To end on a positive note, while I agree that there is often a tension on such 
questions I think PHP has been remarkable in how well it's navigated it.  I 
don't know any other language that has managed to evolve as much as PHP has 
from 5.3 onward with so little relative BC breakage.  The new-features/breakage 
ratio for modern-era PHP is, I think, bloody amazing.

And when there has been good-reason breakage, we've rolled with it.  PHP 7.0's 
change to variable evaluation order was, on paper, a massive parser change... 
and yet the community rolled with it and upgraded and no one died.  It was a BC 
break, but a good one, and managed well, and it all worked out.

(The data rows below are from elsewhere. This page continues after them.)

Transport, Mitochondrial in Thermotoga maritima MSB8
Subsystem of bigg_iLJ478-sbml3 (dengxiao01/model_contorl), a genome-scale metabolic model of Thermotoga maritima MSB8. It holds 2 reactions and 2 genes.
The model file names no subsystems; reactions are grouped by the subsystem or pathway that their identifiers have in BiGG, VMH, KEGG or MetaCyc.

1. mnxr102872c2c3
   PMF [extracellular region] + phosphate [extracellular region] -> PMF [cytoplasm] + phosphate [cytoplasm]
   Genes: TM_0261 or TM_0917

Boundary reactions, extracellular region, leaves the system: L-Leucine.
AGORA2 Campylobacter jejuni subsp jejuni 129 258: Purine synthesis
Organism: Campylobacter jejuni subsp jejuni 129 258
11 reactions and 15 genes.

- N6-(1,2-Dicarboxyethyl)-AMP <-> AMP + Fumarate in the cytosol. adenylsuccinate lyase (EC 4.3.2.2), encoded by (CJE1_RS05430 or WP_002852998.1 or WP_002865088.1 or WP_002869130.1 or CJE1_RS03515) or (CJE1_RS05430 or WP_002852998.1 or CJE1_RS03515 or WP_002869130.1 or WP_002865088.1).
- (S)-2-[5-Amino-1-(5-phospho-D-ribosyl)imidazole-4-carboxamido]succinate <-> 5-Amino-1-(5-Phospho-D-ribosyl)imidazole-4-carboxamide + Fumarate in the cytosol. adenylosuccinate lyase (EC 4.3.2.2), encoded by (WP_002865088.1 or WP_002869130.1 or CJE1_RS03515 or CJE1_RS05430 or WP_002852998.1) or (WP_002869130.1 or WP_002865088.1 or CJE1_RS03515 or WP_002852998.1 or CJE1_RS05430).
- 10-Formyltetrahydrofolate + 5-Amino-1-(5-Phospho-D-ribosyl)imidazole-4-carboxamide <-> 5-Formamido-1-(5-phospho-D-ribosyl)imidazole-4-carboxamide + 5,6,7,8-Tetrahydrofolate in the cytosol. Phosphoribosylaminoimidazolecarboxamide Formyltransferase (EC 2.1.2.3), encoded by 889213.3.545_12.peg.
- H2O + IMP <-> 5-Formamido-1-(5-phospho-D-ribosyl)imidazole-4-carboxamide in the cytosol. IMP Cyclohydrolase (EC 2.1.2.3, 3.5.4.10), encoded by 889213.3.545_12.peg.
- L-glutamine + H2O + 5-Phospho-alpha-D-ribose 1-diphosphate -> L-glutamate + Diphosphate + 5-Phospho-beta-D-ribosylamine in the cytosol. Glutamine Phosphoribosyldiphosphate Amidotransferase (EC 2.4.2.14), encoded by 889213.3.775.peg.
- ATP + Glycine + 5-Phospho-beta-D-ribosylamine -> ADP + N1-(5-Phospho-D-ribosyl)glycinamide + H+ + phosphate in the cytosol. phosphoribosylglycinamide synthetase (EC 6.3.4.13), encoded by 889213.3.812.peg.
- 10-Formyltetrahydrofolate + N1-(5-Phospho-D-ribosyl)glycinamide -> N2-Formyl-N1-(5-phospho-D-ribosyl)glycinamide + H+ + 5,6,7,8-Tetrahydrofolate in the cytosol. phosphoribosylglycinamide formyltransferase, irreversible (EC 2.1.2.2), encoded by 889213.3.766_3.peg.
- ATP + N2-Formyl-N1-(5-phospho-D-ribosyl)glycinamide + L-glutamine + H2O -> ADP + 2-(Formamido)-N1-(5-phospho-D-ribosyl)acetamidine + L-glutamate + H+ + phosphate in the cytosol. Phosphoribosylformylglycinamidine Synthase (EC 6.3.5.3), encoded by 889213.3.1443_6.peg or 889213.3.1444_7.peg or 889213.3.547_5.peg.
- ATP + 2-(Formamido)-N1-(5-phospho-D-ribosyl)acetamidine -> ADP + 5-amino-1-(5-phospho-D-ribosyl)imidazole + 2 H+ + phosphate in the cytosol. phosphoribosylaminoimidazole synthase (EC 6.3.3.1), encoded by 889213.3.1201_8.peg.
- 5-amino-1-(5-phospho-D-ribosyl)imidazole + ATP + Bicarbonate -> 5-amino-1-(5-phospho-D-ribosyl)imidazole-4-carboxylate + ADP + H+ + phosphate in the cytosol. Phosphoribosylaminoimidazole carboxylase (EC 4.1.1.21), encoded by 889213.3.686_22.peg.
- 5-amino-1-(5-phospho-D-ribosyl)imidazole-4-carboxylate + L-aspartate + ATP -> (S)-2-[5-Amino-1-(5-phospho-D-ribosyl)imidazole-4-carboxamido]succinate + ADP + H+ + phosphate in the cytosol. phosphoribosylaminoimidazolesuccinocarboxamide synthase (EC 6.3.2.6), encoded by 889213.3.1445_10.peg.

Genes: CJE1_RS05430, WP_002852998.1, WP_002865088.1, WP_002869130.1, CJE1_RS03515, 889213.3.545_12.peg, 889213.3.686_22.peg, 889213.3.766_3.peg, 889213.3.775.peg, 889213.3.812.peg, 889213.3.1201_8.peg, 889213.3.1445_10.peg, 889213.3.1443_6.peg, 889213.3.1444_7.peg, 889213.3.547_5.peg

On the typing front, the course PHP has been going down in practice is to have 
an increasingly robust type system, all of which is opt-in.  Frankly I think 
that's *super cool*, and a great way of balancing the prototyping benefits of 
dynamic languages (which are most seen at small scale codebases) and the 
robustness/safety of more refined type system (which are most seen in larger 
code bases) within a single ecosystem.  If a given codebase tends toward one or 
the other, it does so for a reason.  Most tend toward typed these days, for a 
reason, but also have places where they don't where it doesn't make sense to.

That's a balancing act, yes.  It's not always an easy balancing act.  But 
frankly, I'd rather celebrate how well we've been able to pull it off over the 
years than lament how hard it is or introduce even more complexity and 
inconsistency in an attempt to not have to bother.